Арапов не помнил своей матери: она умерла, когда ему не было еще и четырех лет. Мать мальчику заменила добрая тетушка, сестра отца, не имевшая своей семьи. Она баловала своего Сашеньку, как называла племянника, ни в чем ему не отказывала. Однажды, гоняясь по деревне с крестьянскими ребятишками, юный Арапов услышал мелодичные звуки балалайки и невольно остановился, заслушавшись. Играл рыжий парень, что сидел на бревнах против окон приземистого крестьянского жилища.
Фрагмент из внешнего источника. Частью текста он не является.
## Reductive pentose phosphate cycle (Calvin cycle) (module M00165, partly present)
1. CO2 + D-Ribulose 1,5-bisphosphate <=> 3-Phospho-D-glycerate. Reaction R00024. No gene of this genome is placed on this step.
2. 3-Phospho-D-glycerate <=> 3-Phospho-D-glyceroyl phosphate. ATP + 3-Phospho-D-glycerate <=> ADP + 3-Phospho-D-glyceroyl phosphate (R01512, EC 2.7.2.3). Catalysed by phosphoglycerate kinase: pgk (CbuG_0161).
3. 3-Phospho-D-glyceroyl phosphate <=> D-Glyceraldehyde 3-phosphate. D-Glyceraldehyde 3-phosphate + Orthophosphate + NAD+ <=> 3-Phospho-D-glyceroyl phosphate + NADH + H+ (R01061, EC 1.2.1.12). Catalysed by glyceraldehyde 3-phosphate dehydrogenase (phosphorylating): gap (CbuG_0162).
4. D-Glyceraldehyde 3-phosphate <=> Glycerone phosphate (R01015, EC 5.3.1.1). Catalysed by triosephosphate isomerase (TIM): tpiA (CbuG_0557).
5. D-Glyceraldehyde 3-phosphate + Glycerone phosphate <=> D-Fructose 1,6-bisphosphate. D-Fructose 1,6-bisphosphate <=> Glycerone phosphate + D-Glyceraldehyde 3-phosphate (R01068, EC 4.1.2.13). Catalysed by fructose 1,6-bisphosphate aldolase/phosphatase: CbuG_1498; fructose-bisphosphate aldolase, class II: fbaA (CbuG_0156).
6. D-Fructose 1,6-bisphosphate <=> D-Fructose 6-phosphate. D-Fructose 1,6-bisphosphate + H2O <=> D-Fructose 6-phosphate + Orthophosphate (R00762, EC 3.1.3.11). Catalysed by fructose 1,6-bisphosphate aldolase/phosphatase: CbuG_1498.
7. D-Fructose 6-phosphate + D-Glyceraldehyde 3-phosphate <=> D-Erythrose 4-phosphate + D-Xylulose 5-phosphate. Reaction R01067 (tkt), as in step 1 of module M00007.
8. D-Erythrose 4-phosphate + Glycerone phosphate <=> Sedoheptulose 1,7-bisphosphate. Sedoheptulose 1,7-bisphosphate <=> Glycerone phosphate + D-Erythrose 4-phosphate (R01829, EC 4.1.2.13). Catalysed by fructose-bisphosphate aldolase, class II: fbaA.
9. From the product of step 7: D-Erythrose 4-phosphate + D-Fructose 6-phosphate <=> Sedoheptulose 7-phosphate + D-Glyceraldehyde 3-phosphate. Reaction R08575 (CbuG_1328), as in step 2 of module M00007.
10. From the product of step 8: Sedoheptulose 1,7-bisphosphate <=> Sedoheptulose 7-phosphate. Reaction R01845. No gene of this genome is placed on this step.
11. Sedoheptulose 7-phosphate + D-Glyceraldehyde 3-phosphate <=> D-Ribose 5-phosphate + D-Xylulose 5-phosphate. Reaction R01641 (tkt), as in step 3 of module M00007.
12. D-Ribose 5-phosphate <=> D-Ribulose 5-phosphate. Reaction R01056 (rpiA), as in step 5 of module M00007.
13. From the product of step 11: D-Xylulose 5-phosphate <=> D-Ribulose 5-phosphate. Reaction R01529 (rpe), as in step 4 of module M00007.
14. D-Ribulose 5-phosphate <=> D-Ribulose 1,5-bisphosphate. Reaction R01523. No gene of this genome is placed on this step.

## Pentose phosphate pathway (Pentose phosphate cycle) (module M00004, partly present)
1. beta-D-Glucose 6-phosphate <=> D-Glucono-1,5-lactone 6-phosphate. Reaction R02736 or R10907. No gene of this genome is placed on this step.
2. D-Glucono-1,5-lactone 6-phosphate <=> 6-Phospho-D-gluconate. Reaction R02035. No gene of this genome is placed on this step.
3. 6-Phospho-D-gluconate <=> D-Ribulose 5-phosphate. Reaction R01528 or R10221. No gene of this genome is placed on this step.
4. D-Ribulose 5-phosphate <=> D-Xylulose 5-phosphate. Reaction R01529 (rpe), as in step 4 of module M00007.
5. From the product of step 3: D-Ribulose 5-phosphate <=> D-Ribose 5-phosphate. Reaction R01056 (rpiA), as in step 5 of module M00007.
6. D-Ribose 5-phosphate + D-Xylulose 5-phosphate <=> Sedoheptulose 7-phosphate + D-Glyceraldehyde 3-phosphate. Reaction R01641 (tkt), as in step 3 of module M00007.
7. Sedoheptulose 7-phosphate + D-Glyceraldehyde 3-phosphate <=> D-Erythrose 4-phosphate + D-Fructose 6-phosphate. Reaction R08575 (CbuG_1328), as in step 2 of module M00007.
8. D-Erythrose 4-phosphate + D-Xylulose 5-phosphate <=> D-Fructose 6-phosphate + D-Glyceraldehyde 3-phosphate. Reaction R01067 (tkt), as in step 1 of module M00007.
9. D-Fructose 6-phosphate <=> alpha-D-Glucose 6-phosphate. alpha-D-Glucose 6-phosphate <=> D-Fructose 6-phosphate (R13199, EC 5.3.1.9). Catalysed by glucose-6-phosphate isomerase: pgi (CbuG_1153).
10. alpha-D-Glucose 6-phosphate <=> beta-D-Glucose 6-phosphate (R02739, EC 5.3.1.9). Catalysed by glucose-6-phosphate isomerase: pgi.

## Semi-phosphorylative Entner-Doudoroff pathway, gluconate => glycerate-3P (module M00308, partly present)
1. D-Gluconic acid <=> 2-Dehydro-3-deoxy-D-gluconate. Reaction R01538. No gene of this genome is placed on this step.
2. 2-Dehydro-3-deoxy-D-gluconate <=> 2-Dehydro-3-deoxy-6-phospho-D-gluconate. ATP + 2-Dehydro-3-deoxy-D-gluconate <=> ADP + 2-Dehydro-3-deoxy-6-phospho-D-gluconate (R01541, EC 2.7.1.45). Catalysed by 2-dehydro-3-deoxygluconokinase: kdgK (CbuG_0787).
3. 2-Dehydro-3-deoxy-6-phospho-D-gluconate <=> D-Glyceraldehyde 3-phosphate + Pyruvate (R05605, EC 4.1.2.14). Catalysed by 2-dehydro-3-deoxyphosphogluconate aldolase / (4S)-4-hydroxy-2-oxoglutarate aldolase: eda (CbuG_0732).
4. D-Glyceraldehyde 3-phosphate <=> 3-Phospho-D-glyceroyl phosphate. Reaction R01061 (gap), as in step 3 of module M00165.
5. 3-Phospho-D-glyceroyl phosphate <=> 3-Phospho-D-glycerate. Reaction R01512 (pgk), as in step 2 of module M00165.

## Further reactions
Acetyl-CoA <=> Malonyl-CoA. ATP + Acetyl-CoA + HCO3- <=> ADP + Orthophosphate + Malonyl-CoA (R00742, EC 6.4.1.2). Catalysed by acetyl-CoA carboxylase, biotin carboxylase subunit: accC (CbuG_0107); acetyl-CoA carboxylase carboxyl transferase subunit alpha: accA (CbuG_0499); acetyl-CoA carboxylase carboxyl transferase subunit beta: accD (CbuG_1109); acetyl-CoA carboxylase biotin carboxyl carrier protein: accB (CbuG_0106).
3-Hydroxypropionyl-CoA <=> Propenoyl-CoA. 3-Hydroxypropionyl-CoA <=> Propenoyl-CoA + H2O (R03045, EC 4.2.1.17). Catalysed by 3-hydroxyacyl-CoA dehydrogenase / enoyl-CoA hydratase / 3-hydroxybutyryl-CoA epimerase: yfcX (CbuG_1422).
Crotonoyl-CoA <=> (S)-3-Hydroxybutanoyl-CoA. (S)-3-Hydroxybutanoyl-CoA <=> Crotonoyl-CoA + H2O (R03026, EC 4.2.1.17). Catalysed by 3-hydroxyacyl-CoA dehydrogenase / enoyl-CoA hydratase / 3-hydroxybutyryl-CoA epimerase: yfcX.
(S)-3-Hydroxybutanoyl-CoA <=> Acetoacetyl-CoA. (S)-3-Hydroxybutanoyl-CoA + NAD+ <=> Acetoacetyl-CoA + NADH + H+ (R01975, EC 1.1.1.35). Catalysed by 3-hydroxyacyl-CoA dehydrogenase / enoyl-CoA hydratase / 3-hydroxybutyryl-CoA epimerase: yfcX.
Acetoacetyl-CoA <=> Acetyl-CoA. 2 Acetyl-CoA <=> CoA + Acetoacetyl-CoA (R00238, EC 2.3.1.9). Catalysed by acetyl-CoA C-acetyltransferase: CbuG_1031, CbuG_1424.
Succinate <=> Succinyl-CoA. ATP + Succinate + CoA <=> ADP + Orthophosphate + Succinyl-CoA (R00405, EC 6.2.1.5). Catalysed by succinyl-CoA synthetase alpha subunit: sucD (CbuG_0617); succinyl-CoA synthetase beta subunit: sucC (CbuG_0616).
2-Oxoglutarate <=> Isocitrate. Isocitrate + NADP+ <=> 2-Oxoglutarate + CO2 + NADPH + H+ (R00267, EC 1.1.1.42). Catalysed by isocitrate dehydrogenase: icd (CbuG_0809).
Isocitrate <=> cis-Aconitate. Isocitrate <=> cis-Aconitate + H2O (R01900, EC 4.2.1.3). Catalysed by aconitate hydratase: acnA.
cis-Aconitate <=> Citrate. Citrate <=> cis-Aconitate + H2O (R01325, EC 4.2.1.3). Catalysed by aconitate hydratase: acnA.
Oxaloacetate + Acetyl-CoA <=> Citrate. Citrate + CoA <=> Acetyl-CoA + H2O + Oxaloacetate (R00351, EC 2.3.3.1, 2.3.3.5). Catalysed by citrate synthase: gltA (CbuG_0605); 2-methylcitrate synthase: prpC.
Isocitrate <=> Oxalosuccinate. Isocitrate + NADP+ <=> Oxalosuccinate + NADPH + H+ (R01899, EC 1.1.1.42). Catalysed by isocitrate dehydrogenase: icd.
Oxalosuccinate <=> 2-Oxoglutarate. Oxalosuccinate <=> 2-Oxoglutarate + CO2 (R00268, EC 1.1.1.42). Catalysed by isocitrate dehydrogenase: icd.
5-Oxopentanoate <=> Glutarate. 5-Oxopentanoate + NAD+ + H2O <=> Glutarate + NADH + H+ (R02401, EC 1.2.1.20). Catalysed by succinate-semialdehyde dehydrogenase / glutarate-semialdehyde dehydrogenase: CbuG_0805.
(S)-2-Hydroxyglutarate <=> 2-Oxoglutarate. (S)-2-Hydroxyglutarate + Quinone <=> 2-Oxoglutarate + Hydroquinone (R12217, EC 1.1.5.13). Catalysed by (S)-2-hydroxyglutarate dehydrogenase: CbuG_0212.
Glycine <=> L-Serine. 5,10-Methylenetetrahydrofolate + Glycine + H2O <=> Tetrahydrofolate + L-Serine (R00945, EC 2.1.2.1). Catalysed by glycine hydroxymethyltransferase: glyA (CbuG_0597).
2-Phospho-D-glycerate <=> Phosphoenolpyruvate. 2-Phospho-D-glycerate <=> Phosphoenolpyruvate + H2O (R00658, EC 4.2.1.11). Catalysed by enolase 1/2/3: eno (CbuG_0347).
5-Carboxy-2-pentenoyl-CoA <=> (3S)-3-Hydroxyadipyl-CoA. 5-Carboxy-2-pentenoyl-CoA + H2O <=> (3S)-3-Hydroxyadipyl-CoA (R06942, EC 4.2.1.17). Catalysed by 3-hydroxyacyl-CoA dehydrogenase / enoyl-CoA hydratase / 3-hydroxybutyryl-CoA epimerase: yfcX.
(3S)-3-Hydroxyadipyl-CoA <=> 3-Oxoadipyl-CoA. (3S)-3-Hydroxyadipyl-CoA + NAD+ <=> 3-Oxoadipyl-CoA + NADH + H+ (R06941, EC 1.1.1.35). Catalysed by 3-hydroxyacyl-CoA dehydrogenase / enoyl-CoA hydratase / 3-hydroxybutyryl-CoA epimerase: yfcX.
10-Formyltetrahydrofolate <=> 5,10-Methenyltetrahydrofolate. 5,10-Methenyltetrahydrofolate + H2O <=> 10-Formyltetrahydrofolate + H+ (R01655, EC 3.5.4.9). Catalysed by methylenetetrahydrofolate dehydrogenase (NADP+) / methenyltetrahydrofolate cyclohydrolase: folD (CbuG_1693).
5,10-Methenyltetrahydrofolate <=> 5,10-Methylenetetrahydrofolate. 5,10-Methylenetetrahydrofolate + NADP+ <=> 5,10-Methenyltetrahydrofolate + NADPH (R01220, EC 1.5.1.5). Catalysed by methylenetetrahydrofolate dehydrogenase (NADP+) / methenyltetrahydrofolate cyclohydrolase: folD.
5,10-Methylenetetrahydrofolate <=> 5-Methyltetrahydrofolate. 5-Methyltetrahydrofolate + NAD+ <=> 5,10-Methylenetetrahydrofolate + NADH + H+ (R07168, EC 1.5.1.54). Catalysed by methylenetetrahydrofolate reductase (NADH): metF (CbuG_2052).
(2R)-3-Sulfolactate <=> 3-Sulfopyruvate. (2R)-3-Sulfolactate + NAD+ <=> 3-Sulfopyruvate + NADH + H+ (R07136, EC 1.1.1.37). Catalysed by malate dehydrogenase: mdh.
L-Aspartate <=> 4-Phospho-L-aspartate. ATP + L-Aspartate <=> ADP + 4-Phospho-L-aspartate (R00480, EC 2.7.2.4). Catalysed by aspartate kinase: lysC (CbuG_0953).
4-Phospho-L-aspartate <=> L-Aspartate 4-semialdehyde. L-Aspartate 4-semialdehyde + Orthophosphate + NADP+ <=> 4-Phospho-L-aspartate + NADPH + H+ (R02291, EC 1.2.1.11). Catalysed by aspartate-semialdehyde dehydrogenase: asd (CbuG_1127).
D-Fructose 6-phosphate <=> D-Fructose 1,6-bisphosphate. ATP + D-Fructose 6-phosphate <=> ADP + D-Fructose 1,6-bisphosphate (R00756, EC 2.7.1.11). Catalysed by 6-phosphofructokinase 1: pfkA (CbuG_1664); ATP-dependent phosphofructokinase / diphosphate-dependent phosphofructokinase: CbuG_0736.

Зачаровал тот парень своей игрой, и Саше тоже захотелось стать обладателем такого чудесного инструмента. Тетя Аграфена, которой он рассказал о своем желании, послала за балалайкой в Инсар домашнего учителя. Тот балалайку не купил, зато привез изящную скрипку. Учитель уверял, что балалайка есть забава мужицкая, скрипка же придумана для людей благородного звания. Молодой барин согласился: скрипка так скрипка, только бы научиться хорошо играть. Но тут оказалось, что учить-то некому. Домашний учитель не знал даже, как правильно смычок держать, а про настройку инструмента и говорить нечего. Нужен был учитель по музыке, и тетя Аграфена сказала об этом своему брату, Сашиному батюшке. Тот, выслушав ее, нахмурился:
— Нечего ему пустым делом голову забивать. Отвезу его в Шляхетский корпус, пусть военным наукам обучается, морским офицером станет.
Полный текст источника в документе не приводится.